Gottes Reich gründe weder auf Gewalt noch auf Unterdrückung oder Einschüchterung, fügte er in seiner Predigt hinzu: "Seine Botschaft vom Gottesreich darf deshalb auch nicht missbraucht werden zur Rechtfertigung irdischer Herrschaftsansprüche. Denn überall da, wo Menschen für sich in Anspruch nahmen, im Namen Gottes zu herrschen, haben sie Blutbäder angerichtet und richten noch heute Blutbäder an."

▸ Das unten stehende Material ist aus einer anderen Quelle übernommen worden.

Organism: Homo sapiens
Source: Harmonizome dataset LINCS L1000 CMAP Chemical Perturbation Consensus Signatures
Set type: small molecule perturbation
Association: gene-small molecule associations by differential expression of gene following small molecule perturbation
Measurement: gene expression by L1000 assay

Increased expression (281):
ANKRD49 FABP1 WSB2 AKR1C4 ALDH6A1 JUNB C4BPB SIRT4 PRPS1 SUPT3H ZBTB18 CACNA2D1 CNTNAP2 C9 MBL2 NACA2 TBCC SLC43A1 RO60 ABCG5 ZDHHC17 INSM1 VAMP7 NR1I2 MTUS2
COLEC11 MINDY3 CRP F9 TRDMT1 APOF APCS PIN1 RSU1 TAF7L NPC1L1 MID1IP1 CCDC68 UBE2D3 PAGE1 HAND1 RAP1GAP2 REEP1 LRRC2 ROCK2 VNN1 KNG1 CALD1 MAPK6 ABAT
SPRYD7 PLG GREM2 PEF1 LRRC40 DSG2 EDEM3 MTARC2 SMYD2 HSD17B6 ATP11B NREP PIBF1 CHORDC1 HYAL1 RB1CC1 KCTD12 C10orf88 ATP13A3 ARHGAP12 MEST SLC38A4 IKZF5 LY6H CFHR4
BST1 CNPY3 B3GALT2 GRB14 NAV3 ETNPPL RAP1A DPYD INSL3 KLHDC3 F11 HPR TNFAIP1 ACADL CFHR2 LGALS4 NGRN CCL24 MTMR8 PIK3C2G GOT1 SMAD4 MEX3C SLC16A7 C8A
XRCC4 SMYD3 INHBE WDR41 CEP170 NEUROD1 IL11 HTR2A CHGA PRR16 ARMCX3 DICER1 POLR3F KLHDC8A GAA RAP1GDS1 AGXT ANGPTL8 TLR5 MCFD2 RNF138 RAB33B RAB3GAP2 SHOC2 ELAVL2
NR0B2 SERPINC1 EFHD1 LIN7C C5 PJA2 JUP MASP2 PCF11 ABCA8 CCDC90B TNNI3K FCN2 CORO2B KRTAP1-1 BCAS2 STAC MARCHF1 SREK1 NDFIP1 COL4A1 SULT2A1 PDE2A TBX2 LOC730101
UBE2NL RECK NUDT15 A1CF CHI3L2 HAO1 SMC5 KCNH6 MYBPC2 EDIL3 UGT2B4 HAPLN1 GGH STUM DACT1 KMT5A MTTP ZEB1 PDE5A MAT1A VPS8 GPN3 KRT12 MED6 PITX2
PMCHL1 STAG1 SARS1 AKIP1 ADH1A CMKLR2 KCNC4 GIT2 CPB2 HADHB MTMR6 CAMKMT ACSL4 UBR2 CEBPG ASB9 TRIM23 PTPN21 KLF12 FERMT2 BAAT PHACTR2 KCNB2 RBMS3 SCAPER
DIS3 CLCNKB F2 SLC2A3 RAB1A GNG4 RAD17 C8G LMO1 GATA4 TTLL7 PRP4K STMN2 ASGR1 MAP7D3 TDO2 LUM TRA2B SMARCA1 CPEB3 PAFAH1B1 TAF1B HTR1F TPST2 SCN9A
MTSS1 NHERF2 SPARCL1 AGGF1 AKR1D1 MED17 TEX13A FGF12 PRAMEF10 F13B SREK1IP1 FBXW2 MYH13 SERPINA7 PLIN4 APOC3 CRHBP MEA1 CD302 PRKN ADH1C BCCIP PLPBP ICAM3 RNGTT
FGF7 PPIP5K2 SLC25A32 FOXA2 SUCLG1 PRSS12 RARA TTR TRPA1 NRG1 RAB7A SERPINA10 APOB SLC2A2 CDKN2B DLGAP5 PROC PDHA2 COL5A1 CYP2C19 DMRT1 HIPK1 TASOR2 GABRA3 TFAP2A
IREB2 HAS1 INA PTPRZ1 ZXDB PKN2

Decreased expression (231):
PRSS23, SETDB1, ZNF384, PLEKHG3, PRSS22, SLC11A2, KIAA0753, MCM6, MCM7, PHLDB1, TNFRSF1A, ZBED1, SCUBE2, ZNF606, POLM, ZNF446, TRIM66, SCAND2P, DHX58, OSGIN1, ZNF771, SLC26A10P, SEMA4C, BARX1, HDC,
TARP, LY6E, KHDRBS1, ERCC3, ADCY6, GPR143, GRK1, NFRKB, GPER1, LDHB, INTS5, BCL2L1, HSD17B14, UBOX5, MCM3AP, KDM5A, EML3, SPAG4, EIF3B, PPIEL, PMS2P3, CLBA1, TMEM62, ST14, PMS2P5,
RRP1B, CRYBB2P1, XYLT2, GJA4, ATP1B1, ACVR2B, ST7, ACBD4, CYP11B2, GATA2, LDOC1, C1QTNF3, CGB3, SAMM50, CHST12, TRANK1, TRIM38, ALOX15B, ESR1, CARMIL1, CNP, ASMTL, CLUHP3, PI15, C2CD2,
SULT2B1, ZMPSTE24, ZNF629, ZNHIT6, BMP7, FAM153A, ALOX12, GLB1L2, PSMC1, ZNF8, FYCO1, ANP32B, PHLDA3, HSF4, PPP1R9A, GNLY, RELB, SNAPC2, RAPSN, NECAB3, URGCP, ZFYVE9, SCEL, RORA, A4GALT,
PCNT, SLC25A38, UBA7, NLRX1, ACSF2, CYP24A1, MRM2, BHLHE41, GMPS, GPX4, P3H3, KLHL22, KLRD1, FAAH, CSNK2A2, HDAC11, FKBP6, SPON2, BRME1, ZNF767P, ACTL8, THOC5, WNK1, SEMA6A, MBOAT7,
ZNF671, CNNM4, BECN1, RAMP1, HOXA11, MFNG, IRF5, SMO, PPP1R26, FAXDC2, FHIP2B, TOP1, PIGQ, ZNF7, LIM2, PDZK1IP1, SLC26A6, SNX29, CD5, CHD8, THBS4, PON2, GALNT11, CX3CL1, ADGRL3,
PIK3C2B, RECQL5, SNF8, METTL17, ANXA11, SPTBN4, AMFR, ZNF419, SLC49A3, TTC9, NXPH3, PSME1, LDB1, B4GALT5, PTPN18, FUCA1, KMT2A, TGFA, VWA5A, CTDSPL, CTSH, RCC1L, SLC16A5, STRA6, PARN,
ELF3, DGCR5, PORCN, NUP210, HTT, SRCAP, SMPDL3B, TPSAB1, ZNF544, OR12D2, CDC14B, GFOD3P, EPN3, EPN1, LRIG1, PDE9A, LAMB2, BTRC, CHD1L, TRAPPC9, GM2A, NUP98, CRYBB2, OPLAH, WNT7A,
CHERP, DHX30, DMTN, DYNLRB1, POU3F1, ROM1, PRPF40A, AEBP1, CFAP69, ITGA2B, GSDMD, CCNL2, CADPS2, DECR2, HOXD11, CDC45, SETD1A, NIPSNAP1, B4GALNT1, ZNF211, BPIFA1, CHIA, ASF1B, DNAAF5, ZNF562,
REC8, LAMA5, SRRM2, OR7C2, GATA3, AAAS

Gene set: BRD-K51104732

Jung rief als Gastgeber des bis Sonntag dauernden Christentreffens auch dazu auf, die Würde aller Menschen als höchstes Gut zu verteidigen gegen zunehmende Angriffe von allen nur denkbaren Seiten. Kirche müsse dabei vor allem auf der Seite derer stehen, die sich selbst am wenigsten wehren könnten. Sie setze sich daher besonders ein "für den Schutz des ungeborenen Lebens, für die Würde der kranken Menschen, der Menschen mit Behinderung und der sterbenden Menschen".

Mut zu Reformen in der Kirche

Das Katholikentagsmotto "Hab Mut, steh auf" gelte aber auch für Reformen innerhalb der katholischen Kirche, so Jung weiter: "Wir müssen mutig aufstehen, um die Fragen zu stellen, die jetzt nach einer Antwort aus dem Glauben harren. Die Frage nach der Stellung der Frau im Blick auf die kirchlichen Ämter. Die Frage nach einem tieferen Verständnis dessen, was Synodalität heißt. Die Frage, wie Missbrauch von Macht verhindert werden kann." Am Gottesdienst zum Feiertag Christi Himmelfahrt nahmen trotz Regenwetters rund 11.000 Menschen teil. Anschließend wird der Katholikentag seine inhaltliche Arbeit aufnehmen.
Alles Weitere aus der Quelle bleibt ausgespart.